§ **TASK OBJECTIVE**:
Verbatim output required. Print the data in full.

= Beginning of Section =

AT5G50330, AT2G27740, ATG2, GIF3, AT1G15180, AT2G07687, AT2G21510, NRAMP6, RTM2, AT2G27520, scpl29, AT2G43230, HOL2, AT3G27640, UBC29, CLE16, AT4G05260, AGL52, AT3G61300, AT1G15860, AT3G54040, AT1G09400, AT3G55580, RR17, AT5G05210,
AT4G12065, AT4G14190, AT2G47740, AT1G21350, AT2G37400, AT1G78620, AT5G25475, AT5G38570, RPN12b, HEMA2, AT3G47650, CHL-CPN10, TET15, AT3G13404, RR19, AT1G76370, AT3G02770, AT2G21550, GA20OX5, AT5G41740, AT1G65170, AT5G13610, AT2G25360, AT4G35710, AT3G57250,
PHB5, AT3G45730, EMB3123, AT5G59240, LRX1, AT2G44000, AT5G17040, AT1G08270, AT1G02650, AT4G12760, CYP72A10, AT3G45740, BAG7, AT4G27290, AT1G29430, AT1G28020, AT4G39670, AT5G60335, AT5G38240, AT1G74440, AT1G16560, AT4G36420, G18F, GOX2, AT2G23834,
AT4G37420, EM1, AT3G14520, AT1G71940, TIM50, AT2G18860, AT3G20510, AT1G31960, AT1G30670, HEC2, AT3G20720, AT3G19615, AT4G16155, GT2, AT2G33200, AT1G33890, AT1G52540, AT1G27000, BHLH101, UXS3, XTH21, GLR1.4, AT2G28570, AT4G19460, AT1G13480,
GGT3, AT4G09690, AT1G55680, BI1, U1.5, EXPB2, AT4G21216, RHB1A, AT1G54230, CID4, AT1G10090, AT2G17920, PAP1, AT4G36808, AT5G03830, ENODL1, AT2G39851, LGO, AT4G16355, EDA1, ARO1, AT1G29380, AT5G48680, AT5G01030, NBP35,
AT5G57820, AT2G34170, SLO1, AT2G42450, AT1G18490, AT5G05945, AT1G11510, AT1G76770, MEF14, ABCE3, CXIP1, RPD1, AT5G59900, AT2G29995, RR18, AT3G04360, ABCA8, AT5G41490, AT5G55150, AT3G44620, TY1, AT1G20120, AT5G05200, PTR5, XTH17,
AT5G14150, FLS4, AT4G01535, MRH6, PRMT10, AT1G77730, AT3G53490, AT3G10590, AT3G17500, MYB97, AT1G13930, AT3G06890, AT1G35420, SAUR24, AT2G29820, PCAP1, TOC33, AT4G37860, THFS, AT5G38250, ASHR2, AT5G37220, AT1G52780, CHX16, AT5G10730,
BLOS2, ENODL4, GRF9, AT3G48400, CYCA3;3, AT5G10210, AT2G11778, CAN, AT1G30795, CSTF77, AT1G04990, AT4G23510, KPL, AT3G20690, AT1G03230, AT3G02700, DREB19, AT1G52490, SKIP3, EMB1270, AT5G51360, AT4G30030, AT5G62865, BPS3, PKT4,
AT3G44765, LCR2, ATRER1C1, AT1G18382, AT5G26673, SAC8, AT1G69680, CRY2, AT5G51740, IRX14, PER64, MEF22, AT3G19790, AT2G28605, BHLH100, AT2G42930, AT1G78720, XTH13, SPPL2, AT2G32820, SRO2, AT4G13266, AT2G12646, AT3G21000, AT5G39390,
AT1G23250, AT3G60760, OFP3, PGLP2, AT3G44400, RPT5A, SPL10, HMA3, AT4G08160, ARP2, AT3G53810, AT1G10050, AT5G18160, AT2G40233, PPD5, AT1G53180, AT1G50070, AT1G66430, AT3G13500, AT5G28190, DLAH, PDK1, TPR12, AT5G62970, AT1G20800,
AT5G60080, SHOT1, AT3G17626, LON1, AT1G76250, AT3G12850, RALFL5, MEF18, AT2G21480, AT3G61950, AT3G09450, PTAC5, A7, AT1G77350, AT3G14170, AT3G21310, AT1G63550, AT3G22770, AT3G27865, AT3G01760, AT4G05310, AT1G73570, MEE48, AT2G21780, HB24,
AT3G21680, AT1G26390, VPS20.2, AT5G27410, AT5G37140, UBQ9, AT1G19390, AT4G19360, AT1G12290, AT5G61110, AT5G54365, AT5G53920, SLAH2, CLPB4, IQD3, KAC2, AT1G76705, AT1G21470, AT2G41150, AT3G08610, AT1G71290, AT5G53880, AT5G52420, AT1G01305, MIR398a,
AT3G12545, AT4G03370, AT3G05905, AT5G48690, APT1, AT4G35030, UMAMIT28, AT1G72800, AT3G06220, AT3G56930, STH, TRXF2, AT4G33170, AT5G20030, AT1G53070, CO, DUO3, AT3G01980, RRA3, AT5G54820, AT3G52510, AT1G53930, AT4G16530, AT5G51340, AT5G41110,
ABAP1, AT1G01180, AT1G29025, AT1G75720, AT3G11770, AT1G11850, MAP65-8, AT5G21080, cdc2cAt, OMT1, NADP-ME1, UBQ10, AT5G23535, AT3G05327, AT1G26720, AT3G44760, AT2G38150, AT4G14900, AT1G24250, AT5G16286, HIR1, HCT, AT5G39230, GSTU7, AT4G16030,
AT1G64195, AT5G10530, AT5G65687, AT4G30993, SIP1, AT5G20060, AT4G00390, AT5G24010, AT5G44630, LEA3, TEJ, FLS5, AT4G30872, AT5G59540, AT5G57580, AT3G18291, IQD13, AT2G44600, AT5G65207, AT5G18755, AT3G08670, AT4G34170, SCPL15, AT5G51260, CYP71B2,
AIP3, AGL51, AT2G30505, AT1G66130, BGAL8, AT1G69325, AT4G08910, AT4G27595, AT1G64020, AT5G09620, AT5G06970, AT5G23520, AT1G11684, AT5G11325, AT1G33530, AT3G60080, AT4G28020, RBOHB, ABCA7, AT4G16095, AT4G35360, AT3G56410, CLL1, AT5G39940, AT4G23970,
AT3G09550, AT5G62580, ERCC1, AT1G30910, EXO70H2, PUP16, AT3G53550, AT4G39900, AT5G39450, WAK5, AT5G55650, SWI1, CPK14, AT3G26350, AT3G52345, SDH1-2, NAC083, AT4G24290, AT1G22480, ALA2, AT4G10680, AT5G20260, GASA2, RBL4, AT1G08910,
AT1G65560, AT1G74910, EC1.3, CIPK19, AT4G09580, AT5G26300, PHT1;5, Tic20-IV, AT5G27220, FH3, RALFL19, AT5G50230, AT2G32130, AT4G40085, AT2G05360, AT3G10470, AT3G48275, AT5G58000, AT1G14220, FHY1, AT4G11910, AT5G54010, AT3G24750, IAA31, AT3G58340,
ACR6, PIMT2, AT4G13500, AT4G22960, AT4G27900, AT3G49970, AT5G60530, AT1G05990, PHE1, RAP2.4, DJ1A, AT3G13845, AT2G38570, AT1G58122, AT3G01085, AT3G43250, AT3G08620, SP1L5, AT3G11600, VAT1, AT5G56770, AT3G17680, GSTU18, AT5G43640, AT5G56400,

= End of Section =

§ **RESPONSE FOR THIS EXERCISE**:
AT5G50330, AT2G27740, ATG2, GIF3, AT1G15180, AT2G07687, AT2G21510, NRAMP6, RTM2, AT2G27520, scpl29, AT2G43230, HOL2, AT3G27640, UBC29, CLE16, AT4G05260, AGL52, AT3G61300, AT1G15860, AT3G54040, AT1G09400, AT3G55580, RR17, AT5G05210,
AT4G12065, AT4G14190, AT2G47740, AT1G21350, AT2G37400, AT1G78620, AT5G25475, AT5G38570, RPN12b, HEMA2, AT3G47650, CHL-CPN10, TET15, AT3G13404, RR19, AT1G76370, AT3G02770, AT2G21550, GA20OX5, AT5G41740, AT1G65170, AT5G13610, AT2G25360, AT4G35710, AT3G57250,
PHB5, AT3G45730, EMB3123, AT5G59240, LRX1, AT2G44000, AT5G17040, AT1G08270, AT1G02650, AT4G12760, CYP72A10, AT3G45740, BAG7, AT4G27290, AT1G29430, AT1G28020, AT4G39670, AT5G60335, AT5G38240, AT1G74440, AT1G16560, AT4G36420, G18F, GOX2, AT2G23834,
AT4G37420, EM1, AT3G14520, AT1G71940, TIM50, AT2G18860, AT3G20510, AT1G31960, AT1G30670, HEC2, AT3G20720, AT3G19615, AT4G16155, GT2, AT2G33200, AT1G33890, AT1G52540, AT1G27000, BHLH101, UXS3, XTH21, GLR1.4, AT2G28570, AT4G19460, AT1G13480,
GGT3, AT4G09690, AT1G55680, BI1, U1.5, EXPB2, AT4G21216, RHB1A, AT1G54230, CID4, AT1G10090, AT2G17920, PAP1, AT4G36808, AT5G03830, ENODL1, AT2G39851, LGO, AT4G16355, EDA1, ARO1, AT1G29380, AT5G48680, AT5G01030, NBP35,
AT5G57820, AT2G34170, SLO1, AT2G42450, AT1G18490, AT5G05945, AT1G11510, AT1G76770, MEF14, ABCE3, CXIP1, RPD1, AT5G59900, AT2G29995, RR18, AT3G04360, ABCA8, AT5G41490, AT5G55150, AT3G44620, TY1, AT1G20120, AT5G05200, PTR5, XTH17,
AT5G14150, FLS4, AT4G01535, MRH6, PRMT10, AT1G77730, AT3G53490, AT3G10590, AT3G17500, MYB97, AT1G13930, AT3G06890, AT1G35420, SAUR24, AT2G29820, PCAP1, TOC33, AT4G37860, THFS, AT5G38250, ASHR2, AT5G37220, AT1G52780, CHX16, AT5G10730,
BLOS2, ENODL4, GRF9, AT3G48400, CYCA3;3, AT5G10210, AT2G11778, CAN, AT1G30795, CSTF77, AT1G04990, AT4G23510, KPL, AT3G20690, AT1G03230, AT3G02700, DREB19, AT1G52490, SKIP3, EMB1270, AT5G51360, AT4G30030, AT5G62865, BPS3, PKT4,
AT3G44765, LCR2, ATRER1C1, AT1G18382, AT5G26673, SAC8, AT1G69680, CRY2, AT5G51740, IRX14, PER64, MEF22, AT3G19790, AT2G28605, BHLH100, AT2G42930, AT1G78720, XTH13, SPPL2, AT2G32820, SRO2, AT4G13266, AT2G12646, AT3G21000, AT5G39390,
AT1G23250, AT3G60760, OFP3, PGLP2, AT3G44400, RPT5A, SPL10, HMA3, AT4G08160, ARP2, AT3G53810, AT1G10050, AT5G18160, AT2G40233, PPD5, AT1G53180, AT1G50070, AT1G66430, AT3G13500, AT5G28190, DLAH, PDK1, TPR12, AT5G62970, AT1G20800,
AT5G60080, SHOT1, AT3G17626, LON1, AT1G76250, AT3G12850, RALFL5, MEF18, AT2G21480, AT3G61950, AT3G09450, PTAC5, A7, AT1G77350, AT3G14170, AT3G21310, AT1G63550, AT3G22770, AT3G27865, AT3G01760, AT4G05310, AT1G73570, MEE48, AT2G21780, HB24,
AT3G21680, AT1G26390, VPS20.2, AT5G27410, AT5G37140, UBQ9, AT1G19390, AT4G19360, AT1G12290, AT5G61110, AT5G54365, AT5G53920, SLAH2, CLPB4, IQD3, KAC2, AT1G76705, AT1G21470, AT2G41150, AT3G08610, AT1G71290, AT5G53880, AT5G52420, AT1G01305, MIR398a,
AT3G12545, AT4G03370, AT3G05905, AT5G48690, APT1, AT4G35030, UMAMIT28, AT1G72800, AT3G06220, AT3G56930, STH, TRXF2, AT4G33170, AT5G20030, AT1G53070, CO, DUO3, AT3G01980, RRA3, AT5G54820, AT3G52510, AT1G53930, AT4G16530, AT5G51340, AT5G41110,
ABAP1, AT1G01180, AT1G29025, AT1G75720, AT3G11770, AT1G11850, MAP65-8, AT5G21080, cdc2cAt, OMT1, NADP-ME1, UBQ10, AT5G23535, AT3G05327, AT1G26720, AT3G44760, AT2G38150, AT4G14900, AT1G24250, AT5G16286, HIR1, HCT, AT5G39230, GSTU7, AT4G16030,
AT1G64195, AT5G10530, AT5G65687, AT4G30993, SIP1, AT5G20060, AT4G00390, AT5G24010, AT5G44630, LEA3, TEJ, FLS5, AT4G30872, AT5G59540, AT5G57580, AT3G18291, IQD13, AT2G44600, AT5G65207, AT5G18755, AT3G08670, AT4G34170, SCPL15, AT5G51260, CYP71B2,
AIP3, AGL51, AT2G30505, AT1G66130, BGAL8, AT1G69325, AT4G08910, AT4G27595, AT1G64020, AT5G09620, AT5G06970, AT5G23520, AT1G11684, AT5G11325, AT1G33530, AT3G60080, AT4G28020, RBOHB, ABCA7, AT4G16095, AT4G35360, AT3G56410, CLL1, AT5G39940, AT4G23970,
AT3G09550, AT5G62580, ERCC1, AT1G30910, EXO70H2, PUP16, AT3G53550, AT4G39900, AT5G39450, WAK5, AT5G55650, SWI1, CPK14, AT3G26350, AT3G52345, SDH1-2, NAC083, AT4G24290, AT1G22480, ALA2, AT4G10680, AT5G20260, GASA2, RBL4, AT1G08910,
AT1G65560, AT1G74910, EC1.3, CIPK19, AT4G09580, AT5G26300, PHT1;5, Tic20-IV, AT5G27220, FH3, RALFL19, AT5G50230, AT2G32130, AT4G40085, AT2G05360, AT3G10470, AT3G48275, AT5G58000, AT1G14220, FHY1, AT4G11910, AT5G54010, AT3G24750, IAA31, AT3G58340,
ACR6, PIMT2, AT4G13500, AT4G22960, AT4G27900, AT3G49970, AT5G60530, AT1G05990, PHE1, RAP2.4, DJ1A, AT3G13845, AT2G38570, AT1G58122, AT3G01085, AT3G43250, AT3G08620, SP1L5, AT3G11600, VAT1, AT5G56770, AT3G17680, GSTU18, AT5G43640, AT5G56400,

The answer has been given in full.